On one side of the album are field recordings. Sad, unsettling and filled with tapes of singing, the 10-song classic drags listeners into the haunting landscape in which it was written. It’s like sitting next to a recorder and seeing the overflowing, joyous voice that appears in the distance on Ossaim or a single male voice movingly wailing before fading away on Xangô. The scene can feel frustratingly fragmented, but if the song is short, the drumming isn’t.
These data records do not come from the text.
Skeletal Muscle ['T3(81403)'] (ACabbia/tissueModels-distance): Drug metabolism
Organism: an organism or community that the file does not name
28 reactions and 14 genes.
The model file names no subsystems; reactions are grouped by the subsystem or pathway that their identifiers have in BiGG, VMH, KEGG or MetaCyc.

1. beta oxidation of 3''-S-hydroxy-pravastatin-CoA to tatranor-CoA derivative in hepatocytes, mitochondria
   3'-S-hydroxy-pravastatin-CoA + 2 coenzyme A(4-) + 2 FAD + 2 H2O + 2 NAD(1-) → 3'-S-hydroxy-pravastatin-tetranor-CoA + 2 acetyl-CoA(4-) + 2 FADH2(2-) + 2 H+ + 2 NADH(2-) + dioxygen  (mitochondrion)
   Genes: HGNC:4801 and HGNC:4803 and HGNC:92

2. 3HPVSTETCOAitm
   3'-S-hydroxy-pravastatin-tetranor-CoA [mitochondrion] ⇌ 3'-S-hydroxy-pravastatin-tetranor-CoA [cytoplasm]

3. 3HPVSTEThc
   3'-S-hydroxy-pravastatin-tetranor-CoA + H2O → 3'-S-hydroxy-pravastatin-tetranor + coenzyme A(4-) + H+  (cytoplasm)

4. exit of 3''-S-hydroxy-pravastatin-tetranor into hepatic vein
   3'-S-hydroxy-pravastatin-tetranor [cytoplasm] ⇌ 3'-S-hydroxy-pravastatin-tetranor [extracellular space]

5. 3HPVSCOAhc
   3'-S-hydroxy-pravastatin + ATP(4-) + coenzyme A(4-) → 3'-S-hydroxy-pravastatin-CoA + AMP(2-) + diphosphate(3-)  (cytoplasm)

6. 3HPVSCOAitm
   3'-S-hydroxy-pravastatin-CoA [mitochondrion] ⇌ 3'-S-hydroxy-pravastatin-CoA [cytoplasm]

7. uptake of atorvastatin by enterocytes by MCT1
   atorvastatin-acid [extracellular space] + H+ [extracellular space] ⇌ atorvastatin-acid [cytoplasm] + H+ [cytoplasm]
   Genes: HGNC:10922

8. exit of deoxy-fluvastatin-dinor into hepatic vein for excretion in urine
   deoxy-fluvastatin-dinor [cytoplasm] ⇌ deoxy-fluvastatin-dinor [extracellular space]

9. efflux of N-desisopropyl-fluvastatin into bile for excretion into faeces
   ATP(4-) [cytoplasm] + N-desisopropyl-fluvastatin [cytoplasm] + H2O [cytoplasm] → ADP(3-) [cytoplasm] + N-desisopropyl-fluvastatin [extracellular space] + H+ [cytoplasm] + phosphate [cytoplasm]

10. hydrolysis of lactone to fluvastatin in hepatocytes
   H2O + trans-lactone-fluvastatin → fluvastatin  (endoplasmic reticulum)

11. oxidation of fluvastatin to N-desisopropyl-fluvastatin in hepatocytes
   3 S-adenosyl-L-homocysteine + fluvastatin + 4 H+ + NADPH(4-) + dioxygen → 3 S-adenosyl-L-methionine + N-desisopropyl-fluvastatin + hydrogen peroxide + NADP(3-)  (endoplasmic reticulum)
   Genes: HGNC:2623

12. DESFVSitr
   N-desisopropyl-fluvastatin [cytoplasm] ⇌ N-desisopropyl-fluvastatin [endoplasmic reticulum]

13. FVSitr
   fluvastatin [cytoplasm] ⇌ fluvastatin [endoplasmic reticulum]

14. DEOXFVSitx
   deoxy-fluvastatin-dinor [cytoplasm] ⇌ deoxy-fluvastatin-dinor [peroxisome]

15. TLACFVSitr
   trans-lactone-fluvastatin [endoplasmic reticulum] ⇌ trans-lactone-fluvastatin [cytoplasm]

16. exit of trans-lactone-fluvastatin into hepatic vein for excretion in urine
   trans-lactone-fluvastatin [cytoplasm] ⇌ trans-lactone-fluvastatin [extracellular space]

17. 3''-hydroxy pravastatin exit into portal blood
   3'-S-hydroxy-pravastatin [cytoplasm] ⇌ 3'-S-hydroxy-pravastatin [extracellular space]

18. uptake of 3''-hydroxy pravastatin by hepatocytes
   3'-S-hydroxy-pravastatin [extracellular space] + hydrogencarbonate [cytoplasm] ⇌ 3'-S-hydroxy-pravastatin [cytoplasm] + hydrogencarbonate [extracellular space]
   Genes: HGNC:10959 or HGNC:10962

19. uptake of fluvastatin by enterocytes
   fluvastatin [extracellular space] + hydrogencarbonate [cytoplasm] ⇌ fluvastatin [cytoplasm] + hydrogencarbonate [extracellular space]
   Genes: HGNC:10962

20. efflux of fluvastatin from enterocytes into portal blood
   fluvastatin [cytoplasm] ⇌ fluvastatin [extracellular space]

21. FVSitx
   fluvastatin [cytoplasm] ⇌ fluvastatin [peroxisome]

22. formation of deoxy-fluvastatin-dinor
   coenzyme A(4-) + fluvastatin + 3 H2O + 3 NAD(1-) → acetyl-CoA(4-) + deoxy-fluvastatin-dinor + hydrogen peroxide + 3 H+ + 3 NADH(2-) + dioxygen  (peroxisome)
   Genes: HGNC:119 and HGNC:3247 and HGNC:5213 and HGNC:82

23. beta-glucuronidase of cerivastatin-M1-glucuronide to M1 form
   cerivastatin-M1-glucuronide + H2O → cerivastatin-M1 + D-glucuronate  (endoplasmic reticulum)
   Genes: HGNC:4696

24. glucuronidation of cerivastatin-M1
   cerivastatin-M1 + UDP-alpha-D-glucuronate(3-) → cerivastatin-M1-glucuronide + H+ + UDP(3-)  (endoplasmic reticulum)
   Genes: HGNC:12530 or HGNC:12535

25. beta-glucuronidase of cerivastatin-M23-glucuronide to M23 form
   cerivastatin-M23-glucuronide + H2O → cerivastatin-M23 + D-glucuronate  (endoplasmic reticulum)
   Genes: HGNC:4696

26. glucuronidation of cerivastatin-M23
   cerivastatin-M23 + UDP-alpha-D-glucuronate(3-) → cerivastatin-M23-glucuronide + H+ + UDP(3-)  (endoplasmic reticulum)
   Genes: HGNC:12530 or HGNC:12535

27. beta-glucuronidation of simvastatin-acyl-glucuronide to simvastatin dihydroxy acid form
   H2O + simvastatin-acyl-glucuronide → D-glucuronate + H+ + simvastatin dihydroxy acid form  (endoplasmic reticulum)
   Genes: HGNC:4696

28. glucuronidation of the open acid form of simvastatin
   simvastatin dihydroxy acid form + UDP-alpha-D-glucuronate(3-) → simvastatin-acyl-glucuronide + UDP(3-)  (endoplasmic reticulum)
   Genes: HGNC:12530 or HGNC:12535

Genes: HGNC:4801, HGNC:4803, HGNC:92, HGNC:10959, HGNC:10962, HGNC:10922, HGNC:4696, HGNC:12530, HGNC:12535, HGNC:119, HGNC:3247, HGNC:5213, HGNC:82, HGNC:2623
YL45 (AGStecher/OMM12-Resource): succinate to plastoquinol oxidase
Organism: Turicimonas muris
6 reactions and 6 genes.

1. fumarate reductase, EC 1.3.5.1
   Fumarate + Menaquinol 8 -> Succinate + Menaquinone 8  (cytosol)
   Genes: (QQQ96043_1 or QQQ96053_1 or QQQ97415_1 or QQQ97450_1 or QQQ97553_1) and QQQ96861_1

2. fumarate reductase complex (i.e. FRD, involved in anaerobic respiration, repressed in aerobic respiration), EC 1.3.5.1
   Succinate + Ubiquinone-8 -> Fumarate + Ubiquinol-8  (cytosol)
   Genes: QQQ96861_1

3. fumarate reductase, EC 1.3.5.1
   Fumarate + 2-Demethylmenaquinol 8 -> Succinate + 2-Demethylmenaquinone 8  (cytosol)
   Genes: (QQQ96043_1 or QQQ96053_1 or QQQ97415_1 or QQQ97450_1 or QQQ97553_1) and QQQ96861_1

4. Succinic dehydrogenase, EC 1.3.5.1
   Succinate + Ubiquinone-6 -> Fumarate + Ubiquinol-6  (cytosol)
   Genes: QQQ96861_1

5. succinate dehydrogenase (menaquinol 7:0 proton), EC 1.3.5.1
   Fumarate [cytosol] + mql7 [extracellular space] <-> Succinate [cytosol] + Menaquinone 7 [extracellular space]
   Genes: (QQQ96043_1 or QQQ96053_1 or QQQ97415_1 or QQQ97450_1 or QQQ97553_1) and QQQ96861_1

6. succinate dehydrogenase (methylmenaquinol 7: 0proton), EC 1.3.5.1
   Fumarate [cytosol] + methymenaquinol 7 [extracellular space] -> Succinate [cytosol] + methylmenaquinone 7 [extracellular space]
   Genes: (QQQ96043_1 or QQQ96053_1 or QQQ97415_1 or QQQ97450_1 or QQQ97553_1) and QQQ96861_1

Genes: QQQ96043_1, QQQ96053_1, QQQ97415_1, QQQ97450_1, QQQ97553_1, QQQ96861_1
De Novo Triacylglycerol Biosynthesis TG(14:0/20:0/22:5(4Z,7Z,10Z,13Z,16Z)) (SMP0072946, PW073962)

Organism: Bos taurus
Category: Metabolic

Summary
A triglyceride (TG, triacylglycerol, TAG, or triacylglyceride) is an ester derived from glycerol and three fatty acids. Triglycerides are the main constituents of body fat in humans and other animals, as well as vegetable fat. They are also present in the blood to enable the bidirectional transference of adipose fat and blood glucose from the liver, and are a major component of human skin oils (Wikipedia). De novo biosynthesis of triglycerides is also known as the phosphatidic acid pathway, and it is mainly associated with the liver and adipose tissue. All membrane-localized enzymes are coloured dark green in the image. First, dihydroxyacetone phosphate (or glycerone phosphate) from glycolysis is used by the cytosolic enzyme glycerol-3-phosphate dehydrogenase [NAD(+)] to synthesize sn-glycerol 3-phosphate. Second, the mitochondrial outer membrane enzyme glycerol-3-phosphate acyltransferase esterifies an acyl-group to the sn-1 position of sn-glycerol 3-phosphate to form 1-acyl-sn-glycerol 3-phosphate (lysophosphatidic acid or LPA). The next three steps are localized to the endoplasmic reticulum membrane. The enzyme 1-acyl-sn-glycerol-3-phosphate acyltransferase converts LPA into phosphatidic acid (1,2-diacyl-sn-glycerol 3-phosphate) by esterifying an acyl-group to the sn-2 position of the glycerol backbone. Next, magnesium-dependent phosphatidate phosphatase catalyzes the conversion of phosphatidic acid into diacylglycerol. Last, the enzyme diacylglycerol O-acyltransferase synthesizes triacylglycerol from diacylglycerol and a fatty acyl-CoA.

Proteins
Glycerol-3-phosphate dehydrogenase [NAD(+)], cytoplasmic (GPD1, Q5EA88); Dihydroxyacetone phosphate acyltransferase (GNPAT, A4IF87); Lipin 1 (LPIN1, E1BPE8); Diacylglycerol O-acyltransferase 1 (DGAT1, Q8MK44); 1-acyl-sn-glycerol-3-phosphate acyltransferase alpha (AGPAT1, Q95JH2)

Metabolites
Coenzyme A; DG(14:0/20:0/0:0); Dihydroxyacetone phosphate; Eicosanoyl-CoA; Glycerol 3-phosphate; Hydrogen Ion; LPA(14:0/0:0); NAD; NADH; Osbondoyl-CoA; PA(14:0/20:0); Phosphate; TG(14:0/20:0/22:5(4Z,7Z,10Z,13Z,16Z)); Tetradecanoyl-CoA; Water

Steps
1. NADH + Dihydroxyacetone phosphate + Hydrogen Ion => NAD + Glycerol 3-phosphate; catalysed by Glycerol-3-phosphate dehydrogenase [NAD(+)], cytoplasmic (GPD1)
2. Tetradecanoyl-CoA + Glycerol 3-phosphate => Coenzyme A + LPA(14:0/0:0); catalysed by Dihydroxyacetone phosphate acyltransferase (GNPAT)
3. Transport: LPA(14:0/0:0) [Mitochondrial Outer Membrane] => LPA(14:0/0:0) [Endoplasmic Reticulum Membrane]
4. Eicosanoyl-CoA + LPA(14:0/0:0) => Coenzyme A + PA(14:0/20:0); catalysed by 1-acyl-sn-glycerol-3-phosphate acyltransferase alpha (AGPAT1)
5. PA(14:0/20:0) + Water => DG(14:0/20:0/0:0) + Phosphate; catalysed by Lipin 1 (LPIN1)
6. Osbondoyl-CoA + DG(14:0/20:0/0:0) => Coenzyme A + TG(14:0/20:0/22:5(4Z,7Z,10Z,13Z,16Z)); catalysed by Diacylglycerol O-acyltransferase 1 (DGAT1)

Linked pathways
Glycolysis via Dihydroxyacetone phosphate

A clave-style beat produces an infectious movement on Ogum, while bells and mid-tempo swings create the feeling of undulating waves on Entrada dos Orixás.
These musical elements are manna for producers who recreate them for the modern dancefloor on the second side. Brazilian producer DJ Anderson do Paraiso spins the song for fun at Festa Iansã, while French musician Vincent Taeger covers the drum tracks to create a fun track on O Santo da o Nome, Portuguese producer Xexa slows down to enter the Swiss scene and Jonas creates a preview of the album All My Love, putting drum loops in seven minutes of techno. Professionally curated and near-miraculous, The Escape cements its place as one of the oldest records in the business, giving artists the freedom to transform these sacred songs into new dancefloor traditions.
A Mexican producer Debit he continues to combine Latin American folk music with club-ready bass on his latest album. Potpourri (Nafi). Designed to be blasted through acoustics, Debit’s masterpieces cover trance synths, apocalyptic bass drones and guaracha-tinged vocals, culminating in Tuve Suerte. Fingerpicked bossa nova guitar and delicate vocals combine on the Brazilian singer and songwriter Lau RoNew album Saturday (Mexican summer). Filled with psychedelic verbs and big bursts of strings, Lau is the ultimate sunny delight. French designer Akusmi brings together a stellar jazz lineup for his second album Terra Incognita (Tonal Union), featuring singer Sarathy Korwar and violinist Marysia Osu, who create adaptations of Alice Coltrane and spiritual jazz voices of Pharoah Sanders.